Subject to ATP’s full compliance with the terms of this Agreement, ATP is authorized to use the Unity Marks to in conjunction with the ATP Services to market, promote, offer, sell and distribute, as applicable, the Unity Offerings listed above in the following regions and countries (this list is exhaustive and may not be updated by ATP or any party without express written consent of Unity): _______________________________________(the “Territory”).


ATP’s method of distribution (e.g. in-person at ATP Sites, telephonically, electronically via ATP Websites or otherwise) of Unity Offerings will be as designated by Unity in writing to ATP or Distributor and subject to all applicable End User Terms.
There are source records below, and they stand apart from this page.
FOXO4 controls expression of HOXD3; HPCAL1; HPSE2; HR; HROB; HS3ST1; HS3ST5; HS6ST2; HS6ST3; HSD17B11; HSPA2; HSPB2; HSPBAP1; HSPG2; HTN1; HTR1B; HTR1D; HTR3A; HTR3B; HTRA4; HYAL2; IBSP; ID1; ID2; ID3.
FOXO4 controls expression of ID4; IFIH1; IGF1; IGF1R; IGFBP1 [PMID 10217147, 10358014, 10913147, 11779849, 16687408]; IGFBP6; IGSF1; IKZF2; IKZF3; IKZF4; IL10; IL13RA1; IL18; IL18R1; IL1RAPL1; IL22RA1; IL31RA; IL36G; IL5RA; IL6ST; IL7R; ILF3; ILRUN; IMMP2L; IMPDH2.
FOXO4 controls expression of ING4; INHBA; INHBC; INMT; INO80D; INPP1; INPP4A; INSIG1; INSR; INSRR; INTS8; IP6K1; IP6K2; IQCB1; IREB2; IRF4; IRF9; IRS1; IRS4; IRX4; ISL1; ISYNA1; ITGA1; ITGA10; ITGA2.
FOXO4 controls expression of ITGA3; ITGAE; ITGB4; ITGB8; ITPR1; ITPR3; JADE1; JADE2; JADE3; JAG1; JARID2; JHY; JMJD1C; JPH3; JPT2; JUP; KANK1; KANSL1L; KAT14; KAT7; KATNAL2; KATNBL1; KBTBD2; KBTBD6; KCMF1.
FOXO4 controls expression of KCNA1; KCNC2; KCNE1; KCNG3; KCNIP2; KCNIP4; KCNJ13; KCNJ15; KCNJ16; KCNJ5; KCNK10; KCNN1; KCNN2; KCNQ5; KCNS3; KCTD6; KDM2A; KDM3A; KDM5A; KDM6A; KERA; KIAA0040; KIAA0586; KIAA2013; KIF20A.
FOXO4 controls expression of KIF20B; KIF2A; KIFAP3; KIRREL1; KITLG; KLC4; KLF12; KLF3; KLF3-AS1; KLF5; KLF7; KLF8; KLHDC2; KLHL13; KLHL24; KLHL3; KLHL40; KLHL41; KLRG1; KMT2A; KMT2C; KMT2E; KRT14; KRT23; KRT34.
FOXO4 controls expression of KRT85; KRT86; KRTAP13-2; KRTAP15-1; KRTAP19-7; KRTAP4-1; KRTAP4-4; KRTAP4-5; KRTAP9-2; KRTAP9-4; KTN1; KY; KYAT1; LAG3; LALBA; LAMA4; LAMC1; LAMC2; LARP1; LBX1; LCP2; LDB1; LDB2; LEMD1; LGSN.
FOXO4 controls expression of LHFPL1; LHX1; LHX4; LHX5; LHX9; LIF; LIMK2; LIN37; LIN54; LINC00114; LINC00173; LINC00314; LINC00470; LINC00597; LINC01465; LINC03122; LINS1; LIX1L; LLGL1; LMO3; LMO4; LONP2; LONRF3; LORICRIN; LOX.
FOXO4 controls expression of LPP; LRCH2; LRCH4; LRFN5; LRP5; LRP6; LRR1; LRRC1; LRRC17; LRRC3B; LRRC8D; LRRN3; LRRTM1; LRRTM3; LRRTM4; LRTM1; LSM14A; LUC7L3; LURAP1L; LY6G6E; LYPD1; LYST; LZTFL1; LZTS2; MAB21L1.
FOXO4 controls expression of MAB21L2; MAB21L3; MACO1; MACROH2A1; MAF; MAFF; MAGEB1; MAGI1; MAGI3; MAML1; MAML2; MAML3; MAN1A1; MANEA; MANF; MAP1B; MAP2K6; MAP3K13; MAP3K20; MAP3K3; MAP4K4; MAP4K5; MAP7; MAP9; MAPK10.
FOXO4 controls expression of MAPK3; MAPK8; MARCHF1; MARCHF3; MARCHF5; MARCKS; MARCKSL1; MARK1; MARK3; MAS1; MASP1; MAT2A; MBNL1; MBNL2; MCCC1; MCF2; MCF2L2; MCM7; MCMDC2; MCRS1; MCTP2; MCUB; MCUR1; MDGA1; MECOM.
FOXO4 controls expression of MECR; MED27; MED8; MEF2C; MEIS1; MEIS2; MEOX1; MEOX2; MEPCE; METTL18; MFAP5; MFGE8; MGAT4A; MGAT4B; MGAT4C; MGLL; MGST3; MID2; MIDEAS; MINDY1; MIR17HG; MIR503HG; MIS12; MISP; MITF.
FOXO4 controls expression of MKRN4P; MLANA; MLLT3; MLLT6; MOCS3; MON1A; MORC4; MORF4; MORN2; MORN4; MOSPD2; MPZ; MPZL1; MPZL2; MRAP; MRC2; MRFAP1; MRGPRF; MRPL1; MRPL11; MRPL2; MRPS18B; MSC; MSI1; MSI2.
FOXO4 controls expression of MSL2; MSL3; MSMB; MST1; MSX1; MSX2; MTF1; MTMR2; MTPN; MTX1; MUSK; MXI1; MYCL; MYF6; MYH2; MYH4; MYH7; MYLK; MYO18A; MYO1E; MYOCD; NAA38; NAALADL2; NABP2; NANOS1.
FOXO4 controls expression of NAP1L1; NAP1L5; NASP; NAV3; NBL1; NCALD; NCAM1; NCDN; NCOA6; NDFIP1; NDP; NDRG1; NDST4; NDUFB2; NDUFB8; NDUFS4; NEDD4; NEFM; NEK1; NEK10; NEK11; NEO1; NEUROD2; NEUROD6; NEUROG1.
FOXO4 controls expression of NEUROG2; NF1; NFATC3; NFE2L2; NFE2L3; NFIA; NFIB; NFIX; NFKBIE; NFS1; NHERF1; NIM1K; NIPAL2; NIPBL; NKD1; NKX2-1; NKX2-2; NLN; NMBR; NMNAT2; NNAT; NNT; NOL4L; NOP10; NOS1AP.
FOXO4 controls expression of NOS3; NOSTRIN; NOVA1; NOX3; NOX4; NPAS2; NPAS3; NPFFR2; NPM3; NPTX1; NPTX2; NPVF; NPY4R; NR1D1; NR2C2; NR2F1; NR2F2; NR3C1; NR4A1; NRAS; NRBF2; NREP; NRG1; NRK; NRN1L.
FOXO4 controls expression of NRP1; NRP2; NRSN1; NSD1; NSD2; NSD3; NSF; NSG2; NSMCE3; NT5C1B; NT5C2; NTF3; NTN1; NTN4; NTRK2; NTRK3; NTS; NUB1; NUBP2; NUDCD1; NUDT10; NUDT11; NUDT3; NUFIP2; NUP54.
FOXO4 controls expression of NXF3; NXN; NXPH3; NYAP1; OGT; OLA1; OLFM1; OLFM4; OLIG3; OMD; OMG; OMP; ONECUT2; OPA3; OPCML; OR10J1; ORC1; ORC4; ORMDL3; OSBPL2; OSBPL5; OSTC; OTP; OTUD5; OTUD6A.
FOXO4 controls expression of OTUD7B; OTULINL; OTX1; OTX2; OXGR1; P2RY2; PAFAH1B3; PAG1; PAGR1; PAICS; PAIP2; PAK3; PAK6; PALLD; PALM; PALMD; PALS2; PAM; PAPLN; PAPPA; PAQR8; PAQR9; PATJ; PAWR; PAX2.
FOXO4 controls expression of PAX3; PAX6; PAXBP1; PBX1; PBX3; PCBP2; PCDH17; PCDH18; PCDH7; PCDH8; PCDHB15; PCF11; PCGF5; PCIF1; PCNA; PCNX1; PCSK2; PCYT1B; PDCD2; PDCD4; PDE3B; PDE4D; PDE6C; PDE7A; PDGFA.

  1. Pricing; Fees & Costs.

The following fees and costs in respect of Unity Offerings and participation in the Unity ATP Program will be assessed by Unity and payable in accordance with the Payment Terms below:


  1. ATP Program Fee. For each Program Year, ATP will be obligated to pay the annual fee as designated by Unity in separate writing (the “ATP Program Fee”) in order to participate in the ATP Program for such Program Year. Except as otherwise designated in the Agreement, the ATP Program Fee shall be non-cancellable and non-refundable.
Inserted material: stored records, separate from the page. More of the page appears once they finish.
Hypoproteinemia
Homo sapiens, DisGeNET, all sources

UMLS: C0020639
Class: Disease or Syndrome

Score 0.3 or more (1):
- ALB (albumin)

Score 0.1 to 0.3 (16):
- APOA1 (apolipoprotein A1)
- LIPC (lipase C, hepatic type)
- RPS6KB1 (ribosomal protein S6 kinase B1)
- ACADVL (acyl-CoA dehydrogenase very long chain)
- B2M (beta-2-microglobulin)
- CD55 (CD55 molecule (Cromer blood group))
- LAMB2 (laminin subunit beta 2)
- NPHS1 (NPHS1 adhesion molecule, nephrin)
- PRF1 (perforin 1)
- PRSS1 (serine protease 1)
- TMPRSS15 (transmembrane serine protease 15)
- RAG1 (recombination activating 1)
- RAG2 (recombination activating 2)
- SLC25A13 (solute carrier family 25 member 13)
- DCLRE1C (DNA cross-link repair 1C)
- UBR1 (ubiquitin protein ligase E3 component n-recognin 1)

Score below 0.1, mostly text-mined (7):
SMAD4, MTX1, NEB, SLC9A6, ANGPTL3, ARID5B, BTBD8
NONHSAG054096
Homo sapiens, miEAA, NPInter precursor

microRNAs (4):
- hsa-mir-32
- hsa-mir-421
- hsa-mir-320a
- hsa-mir-194-2
# HIF-1 signaling pathway

Organism: Homo sapiens
Source: miEAA, miRPathDB KEGG mature

microRNAs (93):
- hsa-let-7a-5p
- hsa-let-7b-5p
- hsa-let-7c-5p
- hsa-let-7i-5p
- hsa-miR-101-3p
- hsa-miR-106a-5p
- hsa-miR-125a-5p
- hsa-miR-125b-5p
- hsa-miR-126-3p
- hsa-miR-1260b
- hsa-miR-1268a
- hsa-miR-1296-5p
- hsa-miR-1298-5p
- hsa-miR-132-3p
- hsa-miR-133a-3p
- hsa-miR-133b
- hsa-miR-134-5p
- hsa-miR-138-5p
- hsa-miR-139-5p
- hsa-miR-143-3p
- hsa-miR-145-5p
- hsa-miR-146b-5p
- hsa-miR-148a-3p
- hsa-miR-150-3p
- hsa-miR-152-3p
- hsa-miR-1537-5p
- hsa-miR-155-5p
- hsa-miR-15b-5p
- hsa-miR-181a-5p
- hsa-miR-181b-2-3p
- hsa-miR-181b-5p
- hsa-miR-182-5p
- hsa-miR-184
- hsa-miR-193a-5p
- hsa-miR-194-5p
- hsa-miR-196b-3p
- hsa-miR-196b-5p
- hsa-miR-199a-3p
- hsa-miR-199a-5p
- hsa-miR-200b-3p
- hsa-miR-200c-3p
- hsa-miR-202-3p
- hsa-miR-203a-3p
- hsa-miR-206
- hsa-miR-21-5p
- hsa-miR-219a-5p
- hsa-miR-22-3p
- hsa-miR-223-3p
- hsa-miR-224-5p
- hsa-miR-27a-3p
- hsa-miR-29a-3p
- hsa-miR-29b-3p
- hsa-miR-302a-5p
- hsa-miR-34a-3p
- hsa-miR-34a-5p
- hsa-miR-34c-5p
- hsa-miR-3609
- hsa-miR-365a-3p
- hsa-miR-378a-3p
- hsa-miR-422a
- hsa-miR-429
- hsa-miR-433-3p
- hsa-miR-4418
- hsa-miR-448
- hsa-miR-449a
- hsa-miR-451a
- hsa-miR-4717-3p
- hsa-miR-4718
- hsa-miR-486-5p
- hsa-miR-494-3p
- hsa-miR-497-5p
- hsa-miR-4999-5p
- hsa-miR-503-5p
- hsa-miR-509-3-5p
- hsa-miR-509-5p
- hsa-miR-515-3p
- hsa-miR-519e-3p
- hsa-miR-542-3p
- hsa-miR-574-3p
- hsa-miR-585-3p
- hsa-miR-625-3p
- hsa-miR-630
- hsa-miR-6734-3p
- hsa-miR-6803-3p
- hsa-miR-6841-5p
- hsa-miR-7-5p
- hsa-miR-708-5p
- hsa-miR-7151-5p
- hsa-miR-9-3p
- hsa-miR-935
- hsa-miR-96-5p
- hsa-miR-98-5p
- hsa-miR-99b-5p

  1. ATP’s Unity Software Use. Unity may provide free education versions and/or not-for-resale versions of Unity Software to ATP for use in performance of its obligations set out in this Agreement. Such education and not-for-resale versions of Unity Software shall be used by ATP’s personnel or agents only and may not be redistributed to Students.
  1. Unity Education Products & Costs. ATP may purchase from Unity or its Fulfillment Partner and distribute to Students certain Unity education products and related materials, inclusive of courseware, workshops, training, examination, certification and other educational products, at the prices provided separately by Unity or its Fulfilment Partners. ATP will price and sell such Unity Products and Materials to Students with consideration to Unity’s price recommendations or publicly-available retail prices.
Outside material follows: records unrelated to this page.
lymph vessel development (GO:0001945)
Homo sapiens, miEAA, GO Annotations indirect mature

microRNAs (39):
hsa-miR-642a-3p, hsa-miR-23b-5p, hsa-miR-6778-3p, hsa-miR-203a-3p, hsa-miR-1976, hsa-miR-1343-3p, hsa-miR-486-3p, hsa-miR-615-3p, hsa-miR-4279, hsa-miR-4766-5p, hsa-miR-4722-3p, hsa-miR-5190, hsa-miR-3074-5p, hsa-miR-1236-3p, hsa-miR-939-3p, hsa-miR-744-5p, hsa-miR-1180-3p, hsa-miR-99b-3p, hsa-miR-6747-3p, hsa-miR-7152-5p, hsa-miR-23a-5p, hsa-miR-6852-5p, hsa-miR-6727-3p, hsa-miR-6742-3p, hsa-miR-331-3p,
hsa-miR-484, hsa-miR-532-5p, hsa-miR-642b-3p, hsa-miR-1468-5p, hsa-miR-3199, hsa-miR-4740-3p, hsa-miR-365b-5p, hsa-miR-3182, hsa-miR-4643, hsa-miR-498-5p, hsa-miR-365a-5p, hsa-miR-193b-3p, hsa-miR-6783-3p, hsa-miR-8052
# polymeric cytoskeletal fiber

Organism: Mus musculus
Source: Gene Ontology annotations
Aspect: cellular component
Further genes annotated only to more specific terms: 685
Evidence codes: IEA electronic annotation

A component of the cytoskeleton consisting of a homo or heteropolymeric fiber constructed from an indeterminate number of protein subunits.

Genes annotated directly: located in, IEA (6):
- Mns1 (meiosis-specific nuclear structural protein 1)
- Odf1 (outer dense fiber of sperm tails 1)
- Cfap53 (cilia and flagella associated protein 53)
- Cfap45 (cilia and flagella associated protein 45)
- Cfap210 (cilia and flagella associated protein 210)
- Tchp (trichoplein, keratin filament binding)

Identifier: GO:0099513
Parent terms: is a supramolecular fiber; part of cytoskeleton
Child terms with annotated genes: outer dense fiber (12); microtubule (383); intermediate filament (176); actin filament (135)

  1. Unity Services & Costs. ATP may purchase from Unity or its Fulfillment Partner and sell to Students certain Unity Services as agreed by the parties in a Statement of Work or other writing. Unless otherwise specified, the Unity Services will be performed by Unity personnel, a Unity Certified Instructor, or other Unity-designated agents. Any professional services to be provided to ATP or Students by Unity, Unity Certified Instructor or other Unity agent may carry separate fees and costs which are additional to the prices ATP charges Students for the ATP Services. All Unity Services costs and end-user pricing suggestions will be as quoted separately to ATP in advance of any marketing and sale of such Unity Services to prospective ATP customers or Students.


  1. Payment Terms.

Unless otherwise specified in this Exhibit A, all fees in respect of Unity Offerings listed herein will be due net thirty (30) days from Unity’s issuance of an invoice to ATP. Fees will not be subject to offset or discount unless expressly designated by Unity. All contrary terms provided in any ATP purchase order or related sales or order materials is expressly disclaimed and will be considered void.  Notwithstanding the foregoing, any Unity Products or Unity Services sold through a Fulfillment Partner or Unity distributor may be subject to different payment terms than those set out in this Section C.